Collected data
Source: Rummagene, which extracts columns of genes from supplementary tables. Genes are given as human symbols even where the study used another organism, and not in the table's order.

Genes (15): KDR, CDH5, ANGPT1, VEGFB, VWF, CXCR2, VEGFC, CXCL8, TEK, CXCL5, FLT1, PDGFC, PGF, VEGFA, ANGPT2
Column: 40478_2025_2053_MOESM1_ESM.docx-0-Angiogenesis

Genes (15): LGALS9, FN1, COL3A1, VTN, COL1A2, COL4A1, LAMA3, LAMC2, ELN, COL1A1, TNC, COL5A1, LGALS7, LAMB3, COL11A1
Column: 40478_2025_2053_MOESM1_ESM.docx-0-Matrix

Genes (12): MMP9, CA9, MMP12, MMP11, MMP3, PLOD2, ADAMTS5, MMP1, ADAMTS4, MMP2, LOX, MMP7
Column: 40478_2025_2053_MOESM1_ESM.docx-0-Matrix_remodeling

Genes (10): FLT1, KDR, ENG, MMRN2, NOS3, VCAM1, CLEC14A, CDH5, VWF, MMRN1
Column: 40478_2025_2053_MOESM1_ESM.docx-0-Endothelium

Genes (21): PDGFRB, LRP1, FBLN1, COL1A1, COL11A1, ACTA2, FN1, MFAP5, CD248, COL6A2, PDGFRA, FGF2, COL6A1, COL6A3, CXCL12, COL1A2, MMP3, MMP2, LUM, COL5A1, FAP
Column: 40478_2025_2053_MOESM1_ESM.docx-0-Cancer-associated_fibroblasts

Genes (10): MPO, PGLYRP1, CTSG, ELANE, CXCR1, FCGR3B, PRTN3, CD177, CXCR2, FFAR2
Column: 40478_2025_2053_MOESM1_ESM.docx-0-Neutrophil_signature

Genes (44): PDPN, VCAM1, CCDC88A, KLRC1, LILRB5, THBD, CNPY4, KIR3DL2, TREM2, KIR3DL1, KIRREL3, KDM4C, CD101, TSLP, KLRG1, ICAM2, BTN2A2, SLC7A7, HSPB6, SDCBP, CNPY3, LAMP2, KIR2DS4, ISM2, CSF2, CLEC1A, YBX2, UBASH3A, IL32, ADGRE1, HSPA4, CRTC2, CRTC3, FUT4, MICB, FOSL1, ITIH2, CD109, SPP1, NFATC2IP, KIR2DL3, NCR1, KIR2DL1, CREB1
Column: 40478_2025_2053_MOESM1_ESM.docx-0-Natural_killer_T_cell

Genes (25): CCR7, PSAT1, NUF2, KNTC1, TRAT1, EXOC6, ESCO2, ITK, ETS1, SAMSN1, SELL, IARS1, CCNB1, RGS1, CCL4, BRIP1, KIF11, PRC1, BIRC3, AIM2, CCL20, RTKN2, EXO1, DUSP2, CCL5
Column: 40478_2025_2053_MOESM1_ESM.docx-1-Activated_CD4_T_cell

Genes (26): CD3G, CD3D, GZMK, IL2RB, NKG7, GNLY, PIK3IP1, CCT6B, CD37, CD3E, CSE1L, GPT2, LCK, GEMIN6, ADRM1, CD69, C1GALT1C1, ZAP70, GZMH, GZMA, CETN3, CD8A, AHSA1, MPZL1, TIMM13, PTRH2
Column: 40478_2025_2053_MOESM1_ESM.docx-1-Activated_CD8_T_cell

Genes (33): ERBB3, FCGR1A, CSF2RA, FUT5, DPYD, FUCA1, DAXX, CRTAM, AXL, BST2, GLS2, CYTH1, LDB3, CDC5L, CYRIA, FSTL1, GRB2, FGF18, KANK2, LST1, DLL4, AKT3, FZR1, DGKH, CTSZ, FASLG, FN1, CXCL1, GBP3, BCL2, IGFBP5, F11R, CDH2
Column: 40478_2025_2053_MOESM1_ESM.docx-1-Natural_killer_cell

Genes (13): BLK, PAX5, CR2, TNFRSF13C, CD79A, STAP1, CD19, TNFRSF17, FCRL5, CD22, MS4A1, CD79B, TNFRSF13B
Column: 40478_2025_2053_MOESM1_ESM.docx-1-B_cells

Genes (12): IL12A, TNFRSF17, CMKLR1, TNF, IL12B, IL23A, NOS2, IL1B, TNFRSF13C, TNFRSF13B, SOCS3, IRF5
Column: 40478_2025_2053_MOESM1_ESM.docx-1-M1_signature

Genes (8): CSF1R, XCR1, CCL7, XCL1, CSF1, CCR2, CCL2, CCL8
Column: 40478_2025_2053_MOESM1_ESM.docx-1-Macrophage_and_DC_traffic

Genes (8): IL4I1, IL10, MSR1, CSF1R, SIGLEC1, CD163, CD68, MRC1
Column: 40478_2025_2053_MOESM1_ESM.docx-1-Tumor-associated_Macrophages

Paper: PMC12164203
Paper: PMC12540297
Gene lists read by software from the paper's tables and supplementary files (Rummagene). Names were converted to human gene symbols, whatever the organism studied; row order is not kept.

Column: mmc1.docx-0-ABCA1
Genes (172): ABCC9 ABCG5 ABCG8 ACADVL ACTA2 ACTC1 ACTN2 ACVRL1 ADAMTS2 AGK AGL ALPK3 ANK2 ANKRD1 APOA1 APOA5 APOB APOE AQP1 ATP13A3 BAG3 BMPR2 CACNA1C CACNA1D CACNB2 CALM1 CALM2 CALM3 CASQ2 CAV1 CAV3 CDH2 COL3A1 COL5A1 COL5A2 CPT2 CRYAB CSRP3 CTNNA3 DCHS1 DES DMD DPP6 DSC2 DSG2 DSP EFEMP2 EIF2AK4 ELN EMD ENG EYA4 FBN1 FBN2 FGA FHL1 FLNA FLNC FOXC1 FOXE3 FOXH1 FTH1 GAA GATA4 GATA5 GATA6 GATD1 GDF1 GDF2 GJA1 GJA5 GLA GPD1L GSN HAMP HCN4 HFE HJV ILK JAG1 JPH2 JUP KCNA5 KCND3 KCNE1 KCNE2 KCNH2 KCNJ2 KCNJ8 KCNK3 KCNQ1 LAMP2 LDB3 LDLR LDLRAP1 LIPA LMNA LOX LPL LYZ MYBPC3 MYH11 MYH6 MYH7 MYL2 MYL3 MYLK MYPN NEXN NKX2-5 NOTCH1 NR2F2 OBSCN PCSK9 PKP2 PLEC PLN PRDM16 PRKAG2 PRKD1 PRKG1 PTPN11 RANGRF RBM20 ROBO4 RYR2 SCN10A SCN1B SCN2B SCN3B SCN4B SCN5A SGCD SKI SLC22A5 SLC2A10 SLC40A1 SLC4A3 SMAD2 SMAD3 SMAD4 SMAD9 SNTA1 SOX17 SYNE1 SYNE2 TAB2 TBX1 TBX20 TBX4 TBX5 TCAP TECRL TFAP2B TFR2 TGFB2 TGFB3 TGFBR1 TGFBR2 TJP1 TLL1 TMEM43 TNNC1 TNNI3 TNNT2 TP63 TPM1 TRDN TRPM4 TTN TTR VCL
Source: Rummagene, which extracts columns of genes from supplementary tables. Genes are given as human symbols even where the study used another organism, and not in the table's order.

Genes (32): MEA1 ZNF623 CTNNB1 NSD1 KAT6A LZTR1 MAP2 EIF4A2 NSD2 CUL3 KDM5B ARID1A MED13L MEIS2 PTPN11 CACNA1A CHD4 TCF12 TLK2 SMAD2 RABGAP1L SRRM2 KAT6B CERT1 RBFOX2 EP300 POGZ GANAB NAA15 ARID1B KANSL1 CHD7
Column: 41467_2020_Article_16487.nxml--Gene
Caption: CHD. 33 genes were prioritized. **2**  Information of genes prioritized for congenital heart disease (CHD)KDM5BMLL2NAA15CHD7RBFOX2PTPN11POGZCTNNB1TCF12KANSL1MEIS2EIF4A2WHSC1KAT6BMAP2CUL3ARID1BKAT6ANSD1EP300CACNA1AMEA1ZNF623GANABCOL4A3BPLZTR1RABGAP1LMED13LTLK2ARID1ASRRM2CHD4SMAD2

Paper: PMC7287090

◆ **PROBLEM**
Give back, word for word, only the lines above from the line holding "LGALS7, LAMB3, COL11A1" to the line holding "MPZL1, TIMM13, PTRH2", both included.

◆ **SOLUTION TO THE PROBLEM**
Genes (15): LGALS9, FN1, COL3A1, VTN, COL1A2, COL4A1, LAMA3, LAMC2, ELN, COL1A1, TNC, COL5A1, LGALS7, LAMB3, COL11A1
Column: 40478_2025_2053_MOESM1_ESM.docx-0-Matrix

Genes (12): MMP9, CA9, MMP12, MMP11, MMP3, PLOD2, ADAMTS5, MMP1, ADAMTS4, MMP2, LOX, MMP7
Column: 40478_2025_2053_MOESM1_ESM.docx-0-Matrix_remodeling

Genes (10): FLT1, KDR, ENG, MMRN2, NOS3, VCAM1, CLEC14A, CDH5, VWF, MMRN1
Column: 40478_2025_2053_MOESM1_ESM.docx-0-Endothelium

Genes (21): PDGFRB, LRP1, FBLN1, COL1A1, COL11A1, ACTA2, FN1, MFAP5, CD248, COL6A2, PDGFRA, FGF2, COL6A1, COL6A3, CXCL12, COL1A2, MMP3, MMP2, LUM, COL5A1, FAP
Column: 40478_2025_2053_MOESM1_ESM.docx-0-Cancer-associated_fibroblasts

Genes (10): MPO, PGLYRP1, CTSG, ELANE, CXCR1, FCGR3B, PRTN3, CD177, CXCR2, FFAR2
Column: 40478_2025_2053_MOESM1_ESM.docx-0-Neutrophil_signature

Genes (44): PDPN, VCAM1, CCDC88A, KLRC1, LILRB5, THBD, CNPY4, KIR3DL2, TREM2, KIR3DL1, KIRREL3, KDM4C, CD101, TSLP, KLRG1, ICAM2, BTN2A2, SLC7A7, HSPB6, SDCBP, CNPY3, LAMP2, KIR2DS4, ISM2, CSF2, CLEC1A, YBX2, UBASH3A, IL32, ADGRE1, HSPA4, CRTC2, CRTC3, FUT4, MICB, FOSL1, ITIH2, CD109, SPP1, NFATC2IP, KIR2DL3, NCR1, KIR2DL1, CREB1
Column: 40478_2025_2053_MOESM1_ESM.docx-0-Natural_killer_T_cell

Genes (25): CCR7, PSAT1, NUF2, KNTC1, TRAT1, EXOC6, ESCO2, ITK, ETS1, SAMSN1, SELL, IARS1, CCNB1, RGS1, CCL4, BRIP1, KIF11, PRC1, BIRC3, AIM2, CCL20, RTKN2, EXO1, DUSP2, CCL5
Column: 40478_2025_2053_MOESM1_ESM.docx-1-Activated_CD4_T_cell

Genes (26): CD3G, CD3D, GZMK, IL2RB, NKG7, GNLY, PIK3IP1, CCT6B, CD37, CD3E, CSE1L, GPT2, LCK, GEMIN6, ADRM1, CD69, C1GALT1C1, ZAP70, GZMH, GZMA, CETN3, CD8A, AHSA1, MPZL1, TIMM13, PTRH2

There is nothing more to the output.